Your objective :: This exercise calls for printing every record exactly once more.

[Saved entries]
------------------------------

One subsystem of phaeogem Ectocarpus sp3 FEMALE, a genome-scale metabolic model of Ectocarpus: 3 reactions and 6 genes.

1. L-aspartate oxidase
   L-aspartate + dioxygen → H+ + 2-iminosuccinate + hydrogen peroxide  (cytosol)
   Genes: Ecto_sp3_F_contig477_12110_1 and Ecto_sp3_F_contig19734_5818_1

2. quinolinate synthase
   2-iminosuccinate + glycerone phosphate → quinolinate + 2 H2O + phosphate  (cytosol)
   Genes: (Ecto_sp3_F_contig717_15282_1 and Ecto_sp3_F_contig5755_13629_1) or (Ecto_sp3_F_contig717_15282_1) or (Ecto_sp3_F_contig5755_13629_1)

3. Nicotinate-nucleotide:pyrophosphate phosphoribosyltransferase
   5-phospho-α-D-ribose 1-diphosphate + quinolinate + 2 H+ → β-nicotinate D-ribonucleotide + diphosphate + CO2  (cytosol)
   Genes: (Ecto_sp3_F_contig12802_2202_1) or (Ecto_sp3_F_contig1184_1514_1)

Subsystem: superpathway of nicotine biosynthesis
Cardiolipin Biosynthesis CL(18:4(6Z,9Z,12Z,15Z)/16:1(9Z)/18:2(9Z,12Z)/16:0) (SMP0659844)

Organism: Rattus norvegicus
Category: Metabolite Pathway / Metabolic
Propagated by homology from SMP0219310

Description
Cardiolipin (CL) is an important component of the inner mitochondrial membrane where it constitutes about 20% of the total lipid composition. It is essential for the optimal function of numerous enzymes that are involved in mitochondrial energy metabolism (Wikipedia). Cardiolipin biosynthesis occurs mainly in the mitochondria, but there also exists an alternative synthesis route for CDP-diacylglycerol that takes place in the endoplasmic reticulum. This second route may supplement this pathway. All membrane-localized enzymes are coloured dark green in the image. First, dihydroxyacetone phosphate (or glycerone phosphate) from glycolysis is used by the cytosolic enzyme glycerol-3-phosphate dehydrogenase [NAD(+)] to synthesize sn-glycerol 3-phosphate. Second, the mitochondrial outer membrane enzyme glycerol-3-phosphate acyltransferase esterifies an acyl-group to the sn-1 position of sn-glycerol 3-phosphate to form 1-acyl-sn-glycerol 3-phosphate (lysophosphatidic acid or LPA). Third, the enzyme 1-acyl-sn-glycerol-3-phosphate acyltransferase converts LPA into phosphatidic acid (PA or 1,2-diacyl-sn-glycerol 3-phosphate) by esterifying an acyl-group to the sn-2 position of the glycerol backbone. PA is then transferred to the inner mitochondrial membrane to continue cardiolipin synthesis. Fourth, magnesium-dependent phosphatidate cytidylyltransferase catalyzes the conversion of PA into CDP-diacylglycerol. Fifth, CDP-diacylglycerol--glycerol-3-phosphate 3-phosphatidyltransferase synthesizes phosphatidylglycerophosphate (PGP). Sixth, phosphatidylglycerophosphatase and protein-tyrosine phosphatase dephosphorylates PGP to form phosphatidylglycerol (PG). Last, cardiolipin synthase catalyzes the synthesis of cardiolipin by transferring a phosphatidyl group from a second CDP-diacylglycerol to PG. It requires a divalent metal cation cofactor.

References
PMID 15057822, PMID 22673903, PMID 15489334, PMID 15632090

------------------------------

Problem solution ::
One subsystem of phaeogem Ectocarpus sp3 FEMALE, a genome-scale metabolic model of Ectocarpus: 3 reactions and 6 genes.

1. L-aspartate oxidase
   L-aspartate + dioxygen → H+ + 2-iminosuccinate + hydrogen peroxide  (cytosol)
   Genes: Ecto_sp3_F_contig477_12110_1 and Ecto_sp3_F_contig19734_5818_1

2. quinolinate synthase
   2-iminosuccinate + glycerone phosphate → quinolinate + 2 H2O + phosphate  (cytosol)
   Genes: (Ecto_sp3_F_contig717_15282_1 and Ecto_sp3_F_contig5755_13629_1) or (Ecto_sp3_F_contig717_15282_1) or (Ecto_sp3_F_contig5755_13629_1)

3. Nicotinate-nucleotide:pyrophosphate phosphoribosyltransferase
   5-phospho-α-D-ribose 1-diphosphate + quinolinate + 2 H+ → β-nicotinate D-ribonucleotide + diphosphate + CO2  (cytosol)
   Genes: (Ecto_sp3_F_contig12802_2202_1) or (Ecto_sp3_F_contig1184_1514_1)

Subsystem: superpathway of nicotine biosynthesis
Cardiolipin Biosynthesis CL(18:4(6Z,9Z,12Z,15Z)/16:1(9Z)/18:2(9Z,12Z)/16:0) (SMP0659844)

Organism: Rattus norvegicus
Category: Metabolite Pathway / Metabolic
Propagated by homology from SMP0219310

Description
Cardiolipin (CL) is an important component of the inner mitochondrial membrane where it constitutes about 20% of the total lipid composition. It is essential for the optimal function of numerous enzymes that are involved in mitochondrial energy metabolism (Wikipedia). Cardiolipin biosynthesis occurs mainly in the mitochondria, but there also exists an alternative synthesis route for CDP-diacylglycerol that takes place in the endoplasmic reticulum. This second route may supplement this pathway. All membrane-localized enzymes are coloured dark green in the image. First, dihydroxyacetone phosphate (or glycerone phosphate) from glycolysis is used by the cytosolic enzyme glycerol-3-phosphate dehydrogenase [NAD(+)] to synthesize sn-glycerol 3-phosphate. Second, the mitochondrial outer membrane enzyme glycerol-3-phosphate acyltransferase esterifies an acyl-group to the sn-1 position of sn-glycerol 3-phosphate to form 1-acyl-sn-glycerol 3-phosphate (lysophosphatidic acid or LPA). Third, the enzyme 1-acyl-sn-glycerol-3-phosphate acyltransferase converts LPA into phosphatidic acid (PA or 1,2-diacyl-sn-glycerol 3-phosphate) by esterifying an acyl-group to the sn-2 position of the glycerol backbone. PA is then transferred to the inner mitochondrial membrane to continue cardiolipin synthesis. Fourth, magnesium-dependent phosphatidate cytidylyltransferase catalyzes the conversion of PA into CDP-diacylglycerol. Fifth, CDP-diacylglycerol--glycerol-3-phosphate 3-phosphatidyltransferase synthesizes phosphatidylglycerophosphate (PGP). Sixth, phosphatidylglycerophosphatase and protein-tyrosine phosphatase dephosphorylates PGP to form phosphatidylglycerol (PG). Last, cardiolipin synthase catalyzes the synthesis of cardiolipin by transferring a phosphatidyl group from a second CDP-diacylglycerol to PG. It requires a divalent metal cation cofactor.

References
PMID 15057822, PMID 22673903, PMID 15489334, PMID 15632090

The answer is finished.